EXERCISE:
Print the data that follows exactly.
(SUPPLIED MATERIAL)
PpGpp biosynthesis in Lachnoclostridium phytofermentans ISDg

Class: Purine metabolism. Proteins placed by automatic annotation (unreviewed entries).

Sub-pathway: ppGpp from GTP
Step 1 of 2: GTP diphosphokinase (EC 2.7.6.5). Genes: Cphy_0548 (A9KIA1)
  GTP + ATP = guanosine 3'-diphosphate 5'-triphosphate + AMP [RHEA:22088]

Not placed at a step:
Other members. Genes: Cphy_2793 (A9KNY3), Cphy_0020 (A9KQA2)
Organism: Alkalilimnicola ehrlichii MLHE-1. Proteins placed by automatic annotation (unreviewed entries).

Sub-pathway: ppGpp from GDP
Step 1 of 1: guanosine-3',5'-bis(diphosphate) 3'-diphosphatase (EC 3.1.7.2). Genes: Mlg_2442 (Q0A5V5)
  guanosine 3',5'-bis(diphosphate) + H2O = GDP + diphosphate + H(+) [RHEA:14253]

Pathway: ppGpp biosynthesis (purine metabolism) in Alkalilimnicola ehrlichii MLHE-1.
PpGpp biosynthesis in Mycolicibacterium grossiae

Class: Purine metabolism. Proteins placed by automatic annotation (unreviewed entries).

Sub-pathway: ppGpp from GTP
Step 1 of 2: GTP diphosphokinase (EC 2.7.6.5). Genes: BEL07_15535 (A0A1E8Q495)
  GTP + ATP = guanosine 3'-diphosphate 5'-triphosphate + AMP [RHEA:22088]
Organism: Candidatus Pantoea soli. Proteins placed by automatic annotation (unreviewed entries).

Sub-pathway: ppGpp from GDP
Step 1 of 1: guanosine-3',5'-bis(diphosphate) 3'-diphosphatase (EC 3.1.7.2). Genes: D8B20_17135 (A0A518XH20)
  guanosine 3',5'-bis(diphosphate) + H2O = GDP + diphosphate + H(+) [RHEA:14253]

Sub-pathway: ppGpp from GTP
Step 2 of 2: guanosine-5'-triphosphate,3'-diphosphate diphosphatase (EC 3.6.1.40). Genes: gppA (D8B20_00560, A0A518X8H6)
  guanosine 3'-diphosphate 5'-triphosphate + H2O = guanosine 3',5'-bis(diphosphate) + phosphate + H(+) [RHEA:13073]

Pathway: ppGpp biosynthesis (purine metabolism) in Candidatus Pantoea soli.
Organism: Paenibacillus agri. Proteins placed by automatic annotation (unreviewed entries).

Sub-pathway: ppGpp from GTP
Step 1 of 2: GTP diphosphokinase (EC 2.7.6.5). Genes: HPT30_05825 (A0A850EMU4)
  GTP + ATP = guanosine 3'-diphosphate 5'-triphosphate + AMP [RHEA:22088]

Not placed at a step:
Other members. Genes: HPT30_27510 (A0A850ESD4), HPT30_15465 (A0A850ESH8), HPT30_26980 (A0A850EVR3)

Pathway: ppGpp biosynthesis (purine metabolism) in Paenibacillus agri.
Organism: Escherichia coli O83:H1 str. NRG 857C. Proteins placed by automatic annotation (unreviewed entries).

Sub-pathway: ppGpp from GDP
Step 1 of 1: guanosine-3',5'-bis(diphosphate) 3'-diphosphatase (EC 3.1.7.2). Genes: NRG857_18145 (A0A0H3EN55)
  guanosine 3',5'-bis(diphosphate) + H2O = GDP + diphosphate + H(+) [RHEA:14253]

Sub-pathway: ppGpp from GTP
Step 2 of 2: guanosine-5'-triphosphate,3'-diphosphate diphosphatase (EC 3.6.1.40). Genes: gppA (NRG857_18765, A0A0H3EP12)
  guanosine 3'-diphosphate 5'-triphosphate + H2O = guanosine 3',5'-bis(diphosphate) + phosphate + H(+) [RHEA:13073]

Pathway: ppGpp biosynthesis (purine metabolism) in Escherichia coli O83:H1 str. NRG 857C.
(End SUPPLIED MATERIAL)
RESPONSE:
PpGpp biosynthesis in Lachnoclostridium phytofermentans ISDg

Class: Purine metabolism. Proteins placed by automatic annotation (unreviewed entries).

Sub-pathway: ppGpp from GTP
Step 1 of 2: GTP diphosphokinase (EC 2.7.6.5). Genes: Cphy_0548 (A9KIA1)
  GTP + ATP = guanosine 3'-diphosphate 5'-triphosphate + AMP [RHEA:22088]

Not placed at a step:
Other members. Genes: Cphy_2793 (A9KNY3), Cphy_0020 (A9KQA2)
Organism: Alkalilimnicola ehrlichii MLHE-1. Proteins placed by automatic annotation (unreviewed entries).

Sub-pathway: ppGpp from GDP
Step 1 of 1: guanosine-3',5'-bis(diphosphate) 3'-diphosphatase (EC 3.1.7.2). Genes: Mlg_2442 (Q0A5V5)
  guanosine 3',5'-bis(diphosphate) + H2O = GDP + diphosphate + H(+) [RHEA:14253]

Pathway: ppGpp biosynthesis (purine metabolism) in Alkalilimnicola ehrlichii MLHE-1.
PpGpp biosynthesis in Mycolicibacterium grossiae

Class: Purine metabolism. Proteins placed by automatic annotation (unreviewed entries).

Sub-pathway: ppGpp from GTP
Step 1 of 2: GTP diphosphokinase (EC 2.7.6.5). Genes: BEL07_15535 (A0A1E8Q495)
  GTP + ATP = guanosine 3'-diphosphate 5'-triphosphate + AMP [RHEA:22088]
Organism: Candidatus Pantoea soli. Proteins placed by automatic annotation (unreviewed entries).

Sub-pathway: ppGpp from GDP
Step 1 of 1: guanosine-3',5'-bis(diphosphate) 3'-diphosphatase (EC 3.1.7.2). Genes: D8B20_17135 (A0A518XH20)
  guanosine 3',5'-bis(diphosphate) + H2O = GDP + diphosphate + H(+) [RHEA:14253]

Sub-pathway: ppGpp from GTP
Step 2 of 2: guanosine-5'-triphosphate,3'-diphosphate diphosphatase (EC 3.6.1.40). Genes: gppA (D8B20_00560, A0A518X8H6)
  guanosine 3'-diphosphate 5'-triphosphate + H2O = guanosine 3',5'-bis(diphosphate) + phosphate + H(+) [RHEA:13073]

Pathway: ppGpp biosynthesis (purine metabolism) in Candidatus Pantoea soli.
Organism: Paenibacillus agri. Proteins placed by automatic annotation (unreviewed entries).

Sub-pathway: ppGpp from GTP
Step 1 of 2: GTP diphosphokinase (EC 2.7.6.5). Genes: HPT30_05825 (A0A850EMU4)
  GTP + ATP = guanosine 3'-diphosphate 5'-triphosphate + AMP [RHEA:22088]

Not placed at a step:
Other members. Genes: HPT30_27510 (A0A850ESD4), HPT30_15465 (A0A850ESH8), HPT30_26980 (A0A850EVR3)

Pathway: ppGpp biosynthesis (purine metabolism) in Paenibacillus agri.
Organism: Escherichia coli O83:H1 str. NRG 857C. Proteins placed by automatic annotation (unreviewed entries).

Sub-pathway: ppGpp from GDP
Step 1 of 1: guanosine-3',5'-bis(diphosphate) 3'-diphosphatase (EC 3.1.7.2). Genes: NRG857_18145 (A0A0H3EN55)
  guanosine 3',5'-bis(diphosphate) + H2O = GDP + diphosphate + H(+) [RHEA:14253]

Sub-pathway: ppGpp from GTP
Step 2 of 2: guanosine-5'-triphosphate,3'-diphosphate diphosphatase (EC 3.6.1.40). Genes: gppA (NRG857_18765, A0A0H3EP12)
  guanosine 3'-diphosphate 5'-triphosphate + H2O = guanosine 3',5'-bis(diphosphate) + phosphate + H(+) [RHEA:13073]

Pathway: ppGpp biosynthesis (purine metabolism) in Escherichia coli O83:H1 str. NRG 857C.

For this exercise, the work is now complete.